296GTBの場合、シート背後に搭載された7.45kWhのリチウムイオンバッテリーによって、エンジンと8速DCTとの間に置かれた167ps/315Nmのモーターを独立で、もしくはエンジンと並行するかたちで稼働する。満充電までは家庭用200V電源で3〜4時間程度、そこから最長25kmのEV走行が可能だという。一方でエンジンを含めたシステム総合出力は830psを発揮、0-100km/h加速は2.9秒、最高速は330km/hをマークするというのが彼らの触れ込みだ。

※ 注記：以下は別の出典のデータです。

# positive regulation of mitotic sister chromatid biorientation

Organism: Candida parapsilosis CDC317
Source: Gene Ontology annotations
Aspect: biological process
Evidence codes: IEA electronic annotation

Any process that activates or increases the frequency, rate or extent of mitotic sister chromatid biorientation, the mitotic cell cycle process in which sister chromatids establish stable, end-on attachments to the plus ends of microtubules emanating from opposite spindle poles, oriented such that separation can proceed.

Genes annotated directly: acts upstream of or within, IEA (5):
- CDC14 (phosphoprotein phosphatase)
- CDC28 (cyclin-dependent serine/threonine-protein kinase)
- CDC5 (polo kinase)
- CLB2 (B-type cyclin)
- IPL1 (aurora kinase)

Identifier: GO:0140429
Parent terms: is a response to mitotic cell cycle spindle assembly checkpoint signaling; is a repair of mitotic kinetochore microtubule attachment defect; is a positive regulation of attachment of mitotic spindle microtubules to kinetochore
Regulates: positively regulates mitotic sister chromatid biorientation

3月の海外試乗会の場でもこの点に触れられることはなかったが、296GTBのエレクトリックシステムの雛形となったのはSF90ストラダーレだろう。ただしこちらは1モーターではなく、前軸側にも2つのモーターを搭載した3モーター構成のPHVとなる。4.0リッターV8エンジンはF8トリブートにも搭載されるF154系を名乗るも、ボア&ストロークや補機類を含めたエンジン高、そしてエンジン長も異なる独自の構成だ。システム総合出力は1000psの大台に達し、前軸のモーターは個別制御で前左右輪の差動をコントロールするなど、メカニズムの複雑さは296GTBを大きく上回る。
電動化に宿る新たな魅力とは
こうやってフェラーリが、否、スーパースポーツのメイクスが主力のHV化を進める背景は、CO2排出の額面的抑制だと思われる方もいるかもしれない。もちろんそれがゼロではないのは確かだ。が、この両車に乗ると、スーパースポーツとしての新たな魅力が宿っていることにも気づかされる。

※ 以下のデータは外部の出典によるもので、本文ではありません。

# gga-miR-194

Organism: Gallus gallus
Source: miRDB v6.0
Method: targets predicted by MirTarget, scored from 50 to 100; a score above 80 is most likely real

Predicted targets, score 80 to 90 (96):
AASS, ADGRB1, AGPAT4, AKAP1, ARL13B, ARL2BP, ARSK, ASIC1, ATG4A, BDH2, BICD2, CCDC127, CDPF1, CENPL, CIAO2A, CMC1, COG5, CTDSPL2, DAB2IP, DDA1, DDX24, DMD, DPY19L4, EPHA5, FAM174B,
FBXO22, FBXW7, FYB1, GATSL3, GCG, GET4, GPAT4, GPRC5B, GRB14, GRM1, GYG1, IL6, INPP5K, JCAD, KCNT2, KIAA1191, KLHL11, KMT2C, LAMB3, LGR5, LIMCH1, LNP1, LOC107055396, LOC422426, LOC427470,
MANEA, MAP2, MED6, METTL4, NEDD4, OTUD4, P4HA1, PAK2, PARD3, PDP1, PNRC2, PPFIBP1, PRKX, PROSER1, PSME4, PTPN12, RAB11FIP3, RARRES1, RPL7L1, SEPHS1, SETD5, SIM2, SKIDA1, SLC12A2, SLC35E3,
SMURF1, SOX5, SPIN1L, SS18, STXBP1, SUMO2, TSC22D2, TSSC4, TSTD2, TTYH1, UBE2V2, USP25, USP46, VPS13C, WRB, XKR6, XRCC5, ZBTB26, ZCCHC9, ZDHHC20, ZNF516

Predicted targets, score 90 to 100 (41):
IQCB1 FAR1 CTDSPL RSBN1L GABPB1 S1PR3 ZFAND4 ADAM17 ZFYVE9 STMN1 CD44 ZFHX3 LUC7L3 PACSIN2 EPC2 C1orf198 FGFR3 MIDEAS NPY5R SLC7A2 TNPO1 UBR3 SGCE CBLN3 EMP1
TTC7B PLCD1 CLDN20 DLG2 SNAP91 EXTL2 EYA2 C4ORF19 FOXA1 PAIP2B GRAMD4 TAF4 SLC35G2 SRPK1 TMED5 SATB1

Transcript models since retired from RefSeq, score 80 or more (121):
- XM_004939304
- XM_004940072
- XM_004942428
- XM_004942430
- XM_004944560
- XM_015276716
- XM_015277337
- XM_015277341
- XM_015277342
- XM_015277399
- XM_015278214
- XM_015279932
- XM_015281222
- XM_015281223
- XM_015281224
- XM_015281226
- XM_015281227
- XM_015281228
- XM_015281229
- XM_015281230
- XM_015281451
- XM_015281452
- XM_015281453
- XM_015281931
- XM_015281933
- XM_015283221
- XM_015283222
- XM_015283223
- XM_015283224
- XM_015283225
- XM_015283226
- XM_015283228
- XM_015284639
- XM_015284640
- XM_015284641
- XM_015284642
- XM_015284643
- XM_015284644
- XM_015284645
- XM_015284647
- XM_015284649
- XM_015284650
- XM_015284651
- XM_015284652
- XM_015284653
- XM_015284654
- XM_015284655
- XM_015284656
- XM_015284658
- XM_015284659
- XM_015284660
- XM_015284661
- XM_015284730
- XM_015285288
- XM_015285289
- XM_015285434
- XM_015285681
- XM_015286360
- XM_015286594
- XM_015286599
- XM_015286805
- XM_015286807
- XM_015288288
- XM_015288661
- XM_015288662
- XM_015288673
- XM_015289318
- XM_015289319
- XM_015289322
- XM_015289323
- XM_015289325
- XM_015289327
- XM_015289328
- XM_015289329
- XM_015289330
- XM_015289331
- XM_015289332
- XM_015289333
- XM_015289334
- XM_015289339
- XM_015289340
- XM_015289342
- XM_015289728
- XM_015290003
- XM_015290041
- XM_015290091
- XM_015290333
- XM_015290335
- XM_015290341
- XM_015290421
- XM_015291337
- XM_015291338
- XM_015291339
- XM_015291340
- XM_015291342
- XM_015291688
- XM_015291689
- XM_015291691
- XM_015292114
- XM_015292115
- XM_015292547
- XM_015293661
- XM_015293940
- XM_015294376
- XM_015294532
- XM_015294536
- XM_015294793
- XM_015294795
- XM_015294798
- XM_015295412
- XM_015295414
- XM_015295415
- XM_015298224
- XM_015299043
- XM_015299044
- XM_015300057
- XM_015300449
- XM_015301808
- XM_415120
- XM_418719
- XM_423809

最も端的なところは速さだ。その質はまさに想像する通りで、例えば同行したF8トリブートが珠玉のV8を唸らせながら回転を高める程に伸びやかに速度を高めていくのに対して、296GTBは中〜高回転域にかけて、エンジンのパワーバンドに乗っていくところに重ねて、ぐいっと後ろから押し込まれるような速度の伸びが感じられる。
体感的なパワーの差異ははっきりしており、特に登坂路においてはその差は明白だ。ちなみに今回試乗したF8スパイダーと296GTBの車検証記載重量は20kgほど296GTBの方が重いが、0-100km/h加速の発表値はF8スパイダーも同じ2.9秒だ。数値的には極めて近い動力性能を想像するが、モーターを得たことによるパワーの質ははっきりと異なっていて、体感的な速さでは明らかに296GTBの側に軍配が上がる。思い起こせばその差異は、458イタリアから488GTBへの進化の際に感じたものと似ているかもしれない。
これがSF90ストラダーレになると、その速さはちょっと異次元の領域に達する。有り難いことに様々なスーパースポーツに触れる経験はいただいてきたが、フルスロットルで思わずだらしない呻き声をあげてしまう、そして右足を緩めてしまうほどのGを食らう、そんな経験はあまりあるものではない。鮮度的に296GTBの影に隠れがちだが、SF90ストラダーレには厳然と異なるパフォーマンスが与えられている。
新しい世代によって書き換えられる時代
それはハンドリングも然りだ。EVモードではあろうことか前軸の2つのモーターを使ったFF状態で走るSF90ストラダーレは、相応の速度域や負荷域まで、前輪の差動を活かしたアンダー知らず……というよりもややイン巻き傾向の旋回をみせてくれる。駆動制御により動的特性を作り込んでいくというのは今に始まった話ではないが、モーターのそれは緻密で強力だ。
そこからエンジンを稼働させて後軸側のパワーを掛けていけばニュートラル側に転じるが、この癖っぽい狭間を探りながら乗りこなす作業は、ちょっと自らの行為に没頭するゲーム的な楽しみにも似ている。サーキットで競技前提にタイムを削り落とすならもっとリジットな特性が望まれるだろう。でも、ここまでの速さを公道で解き放つことが難しいとあらば、モータードライブは今までにない楽しみを与えてくれる契機としても受け入れることが出来なくもない。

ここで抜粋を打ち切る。